Records contained in a dataset

- Cytidine [extracellular space] <=> Cytidine [periplasm]. Cytidine transport via diffusion (extracellular to periplasm), no gene assigned. MetaNetX MNXR97043.
- 1,5-Diaminopentane [extracellular space] <=> 1,5-Diaminopentane [periplasm]. 1,5-Diaminopentane transport via diffusion (extracellular to periplasm), no gene assigned. MetaNetX MNXR97147.
- Decanoate (n-C10:0) [extracellular space] <=> Decanoate (n-C10:0) [periplasm]. Decanoate transport via diffusion (extracellular to periplasm), no gene assigned. MetaNetX MNXR97181.
- Ethanolamine [extracellular space] <=> Ethanolamine [periplasm]. Ethanolamine transport via diffusion (extracellular), no gene assigned. Rhea 32747, 32748; MetaNetX MNXR97974.
- Fe2+ [extracellular space] <=> Fe2+ [periplasm]. Iron (II) transport via diffusion (extracellular to periplasm), no gene assigned. Rhea 28486, 28487; MetaNetX MNXR99505.
- Iron (Fe3+) [extracellular space] <=> Iron (Fe3+) [periplasm]. Iron (III) transport via diffusion (extracellular to periplasm), no gene assigned. Rhea 34971, 34972; MetaNetX MNXR99522.
- D-Fructose [extracellular space] <=> D-Fructose [periplasm]. D-fructose transport via diffusion (extracellular to periplasm), no gene assigned. MetaNetX MNXR99663.
- D-Glucose 1-phosphate [extracellular space] <=> D-Glucose 1-phosphate [periplasm]. D-glucose 1-phosphate transport via diffusion, no gene assigned. MetaNetX MNXR99849.
- Sn-Glycero-3-phosphocholine [extracellular space] <=> Sn-Glycero-3-phosphocholine [periplasm]. Glycero-3-phosphocholine transport via diffusion (extracellular to periplasm), no gene assigned. Rhea 32911, 32912; MetaNetX MNXR99874.
- Sn-Glycero-3-phosphoethanolamine [extracellular space] <=> Sn-Glycero-3-phosphoethanolamine [periplasm]. Glycero-3-phosphoethanolamine transport via diffusion (extracellular to periplasm), no gene assigned. MetaNetX MNXR99884.
- Sn-Glycero-3-phospho-1-inositol [extracellular space] <=> Sn-Glycero-3-phospho-1-inositol [periplasm]. Glycero-3-phospho-1-inositol transport via diffusion (extracellular to periplasm), no gene assigned. Rhea 32915, 32916; MetaNetX MNXR99888.
- L-Glutamine [extracellular space] <=> L-Glutamine [periplasm]. L-glutamine transport via diffusion (extracellular to periplasm), no gene assigned. MetaNetX MNXR100259.
- Glycine betaine [extracellular space] <=> Glycine betaine [periplasm]. Glycine betaine transport via diffusion (extracellular to periplasm), no gene assigned. Rhea 28943, 28944; MetaNetX MNXR100317.
- Glycerol 2-phosphate [extracellular space] <=> Glycerol 2-phosphate [periplasm]. Glycerol-2-phosphate transport via diffusion (extracellular to periplasm), no gene assigned. MetaNetX MNXR100319.
- GMP [extracellular space] <=> GMP [periplasm]. GMP transport via diffusion (extracellular to periplasm), no gene assigned. MetaNetX MNXR100386.
- Guanosine [extracellular space] <=> Guanosine [periplasm]. Guanosine transport via diffusion (extracellular to periplasm), no gene assigned. MetaNetX MNXR100433.
- H2O [extracellular space] <=> H2O [periplasm]. H2O transport via diffusion (extracellular to periplasm), encoded by spontaneous. Rhea 29667, 29668; MetaNetX MNXR98641.
- L-Histidine [extracellular space] <=> L-Histidine [periplasm]. L-histidine transport via diffusion (extracellular to periplasm), no gene assigned. MetaNetX MNXR100649.
- Hexanoate (n-C6:0) [extracellular space] <=> Hexanoate (n-C6:0) [periplasm]. Hexanoate transport via diffusion (extracellular to periplasm), no gene assigned. MetaNetX MNXR100750.
- Isocitrate [extracellular space] <=> Isocitrate [periplasm]. Citrate transport via diffusion extracellular to periplasm, no gene assigned. MetaNetX MNXR100788.
- L-Isoleucine [extracellular space] <=> L-Isoleucine [periplasm]. L-isoleucine transport via diffusion (extracellular to periplasm), no gene assigned. MetaNetX MNXR100824.
- L-alanine-L-glutamate [extracellular space] <=> L-alanine-L-glutamate [periplasm]. L-alanyl-L-glutamate transport via diffusion (extracellular to periplasm), no gene assigned. Rhea 35135, 35136; MetaNetX MNXR101005.
- Lactose [extracellular space] <=> Lactose [periplasm]. Lactose transport via diffusion (extracellular to periplasm), no gene assigned. MetaNetX MNXR101027.
- L-Lysine [extracellular space] <=> L-Lysine [periplasm]. L-lysine transport via diffusion (extracellular to periplasm), no gene assigned. MetaNetX MNXR101269.
- D-Mannose [extracellular space] <=> D-Mannose [periplasm]. D-mannose transport via diffusion (extracellular to periplasm), no gene assigned. MetaNetX MNXR101402.
- Methanol [extracellular space] <=> Methanol [periplasm]. Methanol transport via diffusion (extracellular to periplasm), encoded by spontaneous. Rhea 34871, 34872; MetaNetX MNXR101464.
- D-Methionine [extracellular space] <=> D-Methionine [periplasm]. D-methionine transport via diffusion (extracellular to periplasm), no gene assigned. Rhea 34911, 34912; MetaNetX MNXR101473.
- L-Methionine [extracellular space] <=> L-Methionine [periplasm]. L-methionine transport via diffusion (extracellular to periplasm), no gene assigned. MetaNetX MNXR101493.
- Magnesium [extracellular space] <=> Magnesium [periplasm]. Magnesium (Mg+2) transport via diffusion (extracellular to periplasm), no gene assigned. Rhea 29827, 29828; MetaNetX MNXR101507.
- Ammonium [extracellular space] <=> Ammonium [periplasm]. Ammonia transport via diffusion (extracellular to periplasm), encoded by spontaneous. Rhea 28747, 28748; MetaNetX MNXR101950.
- Nitrite [extracellular space] <=> Nitrite [periplasm]. Nitrite transport via diffusion (extracellular to periplasm), no gene assigned. Rhea 28983, 28984; MetaNetX MNXR101912.
- Nitrate [extracellular space] <=> Nitrate [periplasm]. Nitrate transport via diffusion (extracellular to periplasm), no gene assigned. Rhea 34923, 34924; MetaNetX MNXR101992.
- O2 [extracellular space] <=> O2 [periplasm]. Oxygen transport via diffusion (extracellular to periplasm), encoded by spontaneous. MetaNetX MNXR102090.
- Ornithine [extracellular space] <=> Ornithine [periplasm]. Ornithine transport via diffusion (extracellular to periplasm), no gene assigned. MetaNetX MNXR102223.
- Phenylacetaldehyde [extracellular space] <=> Phenylacetaldehyde [periplasm]. Phenethylacetaldehyde transport via diffusion (extracellular to periplasm), no gene assigned. MetaNetX MNXR102312.
- Phenethylamine [extracellular space] <=> Phenethylamine [periplasm]. Phenethylamine transport via diffusion (extracellular to periplasm), no gene assigned. Rhea 29743, 29744; MetaNetX MNXR102462.
- Phosphonate [extracellular space] <=> Phosphonate [periplasm]. Phosphonate transport via diffusion (extracellular to periplasm), no gene assigned. MetaNetX MNXR103151.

YOUR INSTRUCTIONS
Exact copies of all the records are required.

ANSWER FOR THIS EXERCISE
- Cytidine [extracellular space] <=> Cytidine [periplasm]. Cytidine transport via diffusion (extracellular to periplasm), no gene assigned. MetaNetX MNXR97043.
- 1,5-Diaminopentane [extracellular space] <=> 1,5-Diaminopentane [periplasm]. 1,5-Diaminopentane transport via diffusion (extracellular to periplasm), no gene assigned. MetaNetX MNXR97147.
- Decanoate (n-C10:0) [extracellular space] <=> Decanoate (n-C10:0) [periplasm]. Decanoate transport via diffusion (extracellular to periplasm), no gene assigned. MetaNetX MNXR97181.
- Ethanolamine [extracellular space] <=> Ethanolamine [periplasm]. Ethanolamine transport via diffusion (extracellular), no gene assigned. Rhea 32747, 32748; MetaNetX MNXR97974.
- Fe2+ [extracellular space] <=> Fe2+ [periplasm]. Iron (II) transport via diffusion (extracellular to periplasm), no gene assigned. Rhea 28486, 28487; MetaNetX MNXR99505.
- Iron (Fe3+) [extracellular space] <=> Iron (Fe3+) [periplasm]. Iron (III) transport via diffusion (extracellular to periplasm), no gene assigned. Rhea 34971, 34972; MetaNetX MNXR99522.
- D-Fructose [extracellular space] <=> D-Fructose [periplasm]. D-fructose transport via diffusion (extracellular to periplasm), no gene assigned. MetaNetX MNXR99663.
- D-Glucose 1-phosphate [extracellular space] <=> D-Glucose 1-phosphate [periplasm]. D-glucose 1-phosphate transport via diffusion, no gene assigned. MetaNetX MNXR99849.
- Sn-Glycero-3-phosphocholine [extracellular space] <=> Sn-Glycero-3-phosphocholine [periplasm]. Glycero-3-phosphocholine transport via diffusion (extracellular to periplasm), no gene assigned. Rhea 32911, 32912; MetaNetX MNXR99874.
- Sn-Glycero-3-phosphoethanolamine [extracellular space] <=> Sn-Glycero-3-phosphoethanolamine [periplasm]. Glycero-3-phosphoethanolamine transport via diffusion (extracellular to periplasm), no gene assigned. MetaNetX MNXR99884.
- Sn-Glycero-3-phospho-1-inositol [extracellular space] <=> Sn-Glycero-3-phospho-1-inositol [periplasm]. Glycero-3-phospho-1-inositol transport via diffusion (extracellular to periplasm), no gene assigned. Rhea 32915, 32916; MetaNetX MNXR99888.
- L-Glutamine [extracellular space] <=> L-Glutamine [periplasm]. L-glutamine transport via diffusion (extracellular to periplasm), no gene assigned. MetaNetX MNXR100259.
- Glycine betaine [extracellular space] <=> Glycine betaine [periplasm]. Glycine betaine transport via diffusion (extracellular to periplasm), no gene assigned. Rhea 28943, 28944; MetaNetX MNXR100317.
- Glycerol 2-phosphate [extracellular space] <=> Glycerol 2-phosphate [periplasm]. Glycerol-2-phosphate transport via diffusion (extracellular to periplasm), no gene assigned. MetaNetX MNXR100319.
- GMP [extracellular space] <=> GMP [periplasm]. GMP transport via diffusion (extracellular to periplasm), no gene assigned. MetaNetX MNXR100386.
- Guanosine [extracellular space] <=> Guanosine [periplasm]. Guanosine transport via diffusion (extracellular to periplasm), no gene assigned. MetaNetX MNXR100433.
- H2O [extracellular space] <=> H2O [periplasm]. H2O transport via diffusion (extracellular to periplasm), encoded by spontaneous. Rhea 29667, 29668; MetaNetX MNXR98641.
- L-Histidine [extracellular space] <=> L-Histidine [periplasm]. L-histidine transport via diffusion (extracellular to periplasm), no gene assigned. MetaNetX MNXR100649.
- Hexanoate (n-C6:0) [extracellular space] <=> Hexanoate (n-C6:0) [periplasm]. Hexanoate transport via diffusion (extracellular to periplasm), no gene assigned. MetaNetX MNXR100750.
- Isocitrate [extracellular space] <=> Isocitrate [periplasm]. Citrate transport via diffusion extracellular to periplasm, no gene assigned. MetaNetX MNXR100788.
- L-Isoleucine [extracellular space] <=> L-Isoleucine [periplasm]. L-isoleucine transport via diffusion (extracellular to periplasm), no gene assigned. MetaNetX MNXR100824.
- L-alanine-L-glutamate [extracellular space] <=> L-alanine-L-glutamate [periplasm]. L-alanyl-L-glutamate transport via diffusion (extracellular to periplasm), no gene assigned. Rhea 35135, 35136; MetaNetX MNXR101005.
- Lactose [extracellular space] <=> Lactose [periplasm]. Lactose transport via diffusion (extracellular to periplasm), no gene assigned. MetaNetX MNXR101027.
- L-Lysine [extracellular space] <=> L-Lysine [periplasm]. L-lysine transport via diffusion (extracellular to periplasm), no gene assigned. MetaNetX MNXR101269.
- D-Mannose [extracellular space] <=> D-Mannose [periplasm]. D-mannose transport via diffusion (extracellular to periplasm), no gene assigned. MetaNetX MNXR101402.
- Methanol [extracellular space] <=> Methanol [periplasm]. Methanol transport via diffusion (extracellular to periplasm), encoded by spontaneous. Rhea 34871, 34872; MetaNetX MNXR101464.
- D-Methionine [extracellular space] <=> D-Methionine [periplasm]. D-methionine transport via diffusion (extracellular to periplasm), no gene assigned. Rhea 34911, 34912; MetaNetX MNXR101473.
- L-Methionine [extracellular space] <=> L-Methionine [periplasm]. L-methionine transport via diffusion (extracellular to periplasm), no gene assigned. MetaNetX MNXR101493.
- Magnesium [extracellular space] <=> Magnesium [periplasm]. Magnesium (Mg+2) transport via diffusion (extracellular to periplasm), no gene assigned. Rhea 29827, 29828; MetaNetX MNXR101507.
- Ammonium [extracellular space] <=> Ammonium [periplasm]. Ammonia transport via diffusion (extracellular to periplasm), encoded by spontaneous. Rhea 28747, 28748; MetaNetX MNXR101950.
- Nitrite [extracellular space] <=> Nitrite [periplasm]. Nitrite transport via diffusion (extracellular to periplasm), no gene assigned. Rhea 28983, 28984; MetaNetX MNXR101912.
- Nitrate [extracellular space] <=> Nitrate [periplasm]. Nitrate transport via diffusion (extracellular to periplasm), no gene assigned. Rhea 34923, 34924; MetaNetX MNXR101992.
- O2 [extracellular space] <=> O2 [periplasm]. Oxygen transport via diffusion (extracellular to periplasm), encoded by spontaneous. MetaNetX MNXR102090.
- Ornithine [extracellular space] <=> Ornithine [periplasm]. Ornithine transport via diffusion (extracellular to periplasm), no gene assigned. MetaNetX MNXR102223.
- Phenylacetaldehyde [extracellular space] <=> Phenylacetaldehyde [periplasm]. Phenethylacetaldehyde transport via diffusion (extracellular to periplasm), no gene assigned. MetaNetX MNXR102312.
- Phenethylamine [extracellular space] <=> Phenethylamine [periplasm]. Phenethylamine transport via diffusion (extracellular to periplasm), no gene assigned. Rhea 29743, 29744; MetaNetX MNXR102462.
- Phosphonate [extracellular space] <=> Phosphonate [periplasm]. Phosphonate transport via diffusion (extracellular to periplasm), no gene assigned. MetaNetX MNXR103151.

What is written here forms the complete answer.